I’m a country boy turned small town guy turned suburbanite for the past 28 years, and I’m fortunate enough to get to visit some nice cities on occasion. I live just outside of Raleigh — recently named the best city in the Southeast — and I enjoy spending time downtown. Some other cities are real favorites: Cape Town, Singapore, Prague, Vancouver, San Diego, New York. I always look forward to visiting those.
Seattle is another favorite, and I’m lucky enough to get there every year or two for training sessions with WIRB-Copernicus Group, the nation’s leading Independent Review Board. We provide ethical review for clinical trials, primarily concerned with patient safety. It’s an important service, and it’s been gratifying to serve as a board member for 20 years now. It gives me a chance to scratch an inborn itch for science as well as to learn about new developments in medicine long before they’re approved.
But back to Seattle. What’s not to like about the Public Market at Pike Place, where gorgeous bouquets of fresh cut flowers share space with amazing (if smelly) fish markets and shops featuring products from organic honey to hot peppers to leather work and blown glass? It’s often so crowded that you feel like a movable sardine, but you get to see some really interesting people. Street musicians or performers are common. The original Starbucks is across the street, which is cool, even though I don’t like coffee. A cheesecake shop called “The Confectional” has one of the best names around, and at Beecher’s Handmade Cheese you can watch them, well, make it by hand.

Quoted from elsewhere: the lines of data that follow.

Lus10002026.g, Lus10002067.g, Lus10002069.g, Lus10002079.g, Lus10002183.g, Lus10002237.g, Lus10002266.g, Lus10002356.g, Lus10002373.g, Lus10002540.g, Lus10002556.g, Lus10002584.g, Lus10002625.g, Lus10002684.g, Lus10002753.g, Lus10002772.g, Lus10002779.g, Lus10002857.g, Lus10002877.g, Lus10003034.g, Lus10003047.g, Lus10003123.g, Lus10003135.g, Lus10003142.g, Lus10003214.g,
Lus10003242.g, Lus10003321.g, Lus10003369.g, Lus10003394.g, Lus10003456.g, Lus10003568.g, Lus10003590.g, Lus10003636.g, Lus10003696.g, Lus10003721.g, Lus10003730.g, Lus10003765.g, Lus10003847.g, Lus10003889.g, Lus10003941.g, Lus10003976.g, Lus10003981.g, Lus10004019.g, Lus10004022.g, Lus10004046.g, Lus10004061.g, Lus10004064.g, Lus10004094.g, Lus10004100.g, Lus10004123.g,
Lus10004181.g, Lus10004229.g, Lus10004310.g, Lus10004370.g, Lus10004387.g, Lus10004392.g, Lus10004422.g, Lus10004456.g, Lus10004497.g, Lus10004520.g, Lus10004603.g, Lus10004622.g, Lus10004637.g, Lus10004659.g, Lus10004690.g, Lus10004771.g, Lus10004774.g, Lus10004794.g, Lus10004796.g, Lus10004821.g, Lus10004857.g, Lus10004896.g, Lus10004928.g, Lus10004936.g, Lus10005004.g,
Lus10005018.g, Lus10005062.g, Lus10005072.g, Lus10005146.g, Lus10005150.g, Lus10005343.g, Lus10005350.g, Lus10005355.g, Lus10005425.g, Lus10005459.g, Lus10005520.g, Lus10005528.g, Lus10005592.g, Lus10005617.g, Lus10005670.g, Lus10005686.g, Lus10005700.g, Lus10005733.g, Lus10005750.g, Lus10005751.g, Lus10005781.g, Lus10005791.g, Lus10005821.g, Lus10005939.g, Lus10005967.g,
Lus10005993.g, Lus10006017.g, Lus10006020.g, Lus10006061.g, Lus10006135.g, Lus10006169.g, Lus10006188.g, Lus10006192.g, Lus10006202.g, Lus10006203.g, Lus10006259.g, Lus10006264.g, Lus10006343.g, Lus10006369.g, Lus10006458.g, Lus10006529.g, Lus10006576.g, Lus10006586.g, Lus10006676.g, Lus10006688.g, Lus10006706.g, Lus10006759.g, Lus10006764.g, Lus10006819.g, Lus10006820.g,
Lus10006951.g, Lus10006971.g, Lus10006983.g, Lus10007031.g, Lus10007032.g, Lus10007058.g, Lus10007069.g, Lus10007083.g, Lus10007084.g, Lus10007122.g, Lus10007155.g, Lus10007164.g, Lus10007166.g, Lus10007217.g, Lus10007274.g, Lus10007282.g, Lus10007292.g, Lus10007383.g, Lus10007384.g, Lus10007392.g, Lus10007474.g, Lus10007503.g, Lus10007525.g, Lus10007568.g, Lus10007573.g,
Lus10007586.g, Lus10007637.g, Lus10007657.g, Lus10007658.g, Lus10007679.g, Lus10007824.g, Lus10007844.g, Lus10007877.g, Lus10007928.g, Lus10007933.g, Lus10007954.g, Lus10007962.g, Lus10007964.g, Lus10007966.g, Lus10008081.g, Lus10008163.g, Lus10008188.g, Lus10008234.g, Lus10008258.g, Lus10008348.g, Lus10008411.g, Lus10008423.g, Lus10008444.g, Lus10008515.g, Lus10008517.g,
Lus10008537.g, Lus10008548.g, Lus10008550.g, Lus10008555.g, Lus10008585.g, Lus10008594.g, Lus10008612.g, Lus10008617.g, Lus10008705.g, Lus10008906.g, Lus10008952.g, Lus10009004.g, Lus10009015.g, Lus10009020.g, Lus10009022.g, Lus10009031.g, Lus10009051.g, Lus10009086.g, Lus10009308.g, Lus10009344.g, Lus10009484.g, Lus10009489.g, Lus10009555.g, Lus10009560.g, Lus10009683.g,
Lus10009688.g, Lus10009733.g, Lus10009735.g, Lus10009765.g, Lus10009825.g, Lus10009846.g, Lus10009912.g, Lus10009913.g, Lus10010078.g, Lus10010087.g, Lus10010104.g, Lus10010109.g, Lus10010110.g, Lus10010165.g, Lus10010311.g, Lus10010314.g, Lus10010315.g, Lus10010338.g, Lus10010412.g, Lus10010446.g, Lus10010534.g, Lus10010678.g, Lus10010697.g, Lus10010708.g, Lus10010721.g,
Lus10010825.g, Lus10010882.g, Lus10010919.g, Lus10010953.g, Lus10011009.g, Lus10011035.g, Lus10011076.g, Lus10011102.g, Lus10011140.g, Lus10011179.g, Lus10011181.g, Lus10011216.g, Lus10011281.g, Lus10011334.g, Lus10011364.g, Lus10011386.g, Lus10011398.g, Lus10011403.g, Lus10011483.g, Lus10011508.g, Lus10011550.g, Lus10011561.g, Lus10011583.g, Lus10011640.g, Lus10011676.g,
Lus10011690.g, Lus10011755.g, Lus10011862.g, Lus10011957.g, Lus10011967.g, Lus10011982.g, Lus10011986.g, Lus10011991.g, Lus10011992.g, Lus10012069.g, Lus10012073.g, Lus10012080.g, Lus10012104.g, Lus10012167.g, Lus10012197.g, Lus10012259.g, Lus10012285.g, Lus10012286.g, Lus10012303.g, Lus10012307.g, Lus10012323.g, Lus10012392.g, Lus10012436.g, Lus10012443.g, Lus10012446.g,
Lus10012459.g, Lus10012463.g, Lus10012485.g, Lus10012536.g, Lus10012600.g, Lus10012612.g, Lus10012715.g, Lus10012717.g, Lus10012730.g, Lus10012752.g, Lus10012769.g, Lus10012772.g, Lus10012791.g, Lus10012794.g, Lus10012811.g, Lus10012828.g, Lus10012852.g, Lus10012872.g, Lus10012935.g, Lus10012940.g, Lus10012976.g, Lus10012979.g, Lus10013183.g, Lus10013195.g, Lus10013197.g,
Lus10013202.g, Lus10013220.g, Lus10013272.g, Lus10013279.g, Lus10013291.g, Lus10013300.g, Lus10013316.g, Lus10013375.g, Lus10013410.g, Lus10013496.g, Lus10013498.g, Lus10013505.g, Lus10013510.g, Lus10013540.g, Lus10013573.g, Lus10013579.g, Lus10013611.g, Lus10013681.g, Lus10013741.g, Lus10013769.g, Lus10013802.g, Lus10013815.g, Lus10013824.g, Lus10013831.g, Lus10013883.g,
Lus10013890.g, Lus10013899.g, Lus10013908.g, Lus10013932.g, Lus10013969.g, Lus10013991.g, Lus10014047.g, Lus10014109.g, Lus10014116.g, Lus10014189.g, Lus10014328.g, Lus10014336.g, Lus10014414.g, Lus10014421.g, Lus10014423.g, Lus10014443.g, Lus10014461.g, Lus10014608.g, Lus10014670.g, Lus10014671.g, Lus10014691.g, Lus10014720.g, Lus10014762.g, Lus10014818.g, Lus10014873.g,
Lus10014904.g, Lus10014906.g, Lus10014944.g, Lus10014968.g, Lus10015020.g, Lus10015021.g, Lus10015051.g, Lus10015062.g, Lus10015108.g, Lus10015133.g, Lus10015155.g, Lus10015156.g, Lus10015172.g, Lus10015186.g, Lus10015199.g, Lus10015231.g, Lus10015257.g, Lus10015302.g, Lus10015312.g, Lus10015360.g, Lus10015394.g, Lus10015407.g, Lus10015443.g, Lus10015461.g, Lus10015497.g,
Lus10015530.g, Lus10015534.g, Lus10015607.g, Lus10015608.g, Lus10015618.g, Lus10015701.g, Lus10015726.g, Lus10015902.g, Lus10015908.g, Lus10015991.g, Lus10015992.g, Lus10016027.g, Lus10016052.g, Lus10016137.g, Lus10016243.g, Lus10016285.g, Lus10016323.g, Lus10016352.g, Lus10016419.g, Lus10016428.g, Lus10016470.g, Lus10016514.g, Lus10016537.g, Lus10016662.g, Lus10016677.g,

I’m aware that’s mainly the touristy stuff, like the Space Needle, Chihully Garden and Glass, the Seattle Art Museum’s sculpture park, and the bustling waterfront, where the Seattle Aquarium does impressive work, flowers punctuate the the piers, and customers at restaurants like Ivar’s Fish Market compete with seagulls to see who gets to eat the most fries. But it’s that sort of thing that adds a lively and inviting air to the office buildings, hotels, and coffee shops where the work gets done.
I doubt I’ll ever live in a city, but I do enjoy an occasional visit.
It occurs to me that it’s tempting to treat church in the same way, visiting occasionally to enjoy the comfort of the worship and the warmth of the people, but with no real commitment to living out the values that are taught there.
I may never be a committed urbanite: Lord help me remember that the Kingdom calls for full-time citizens.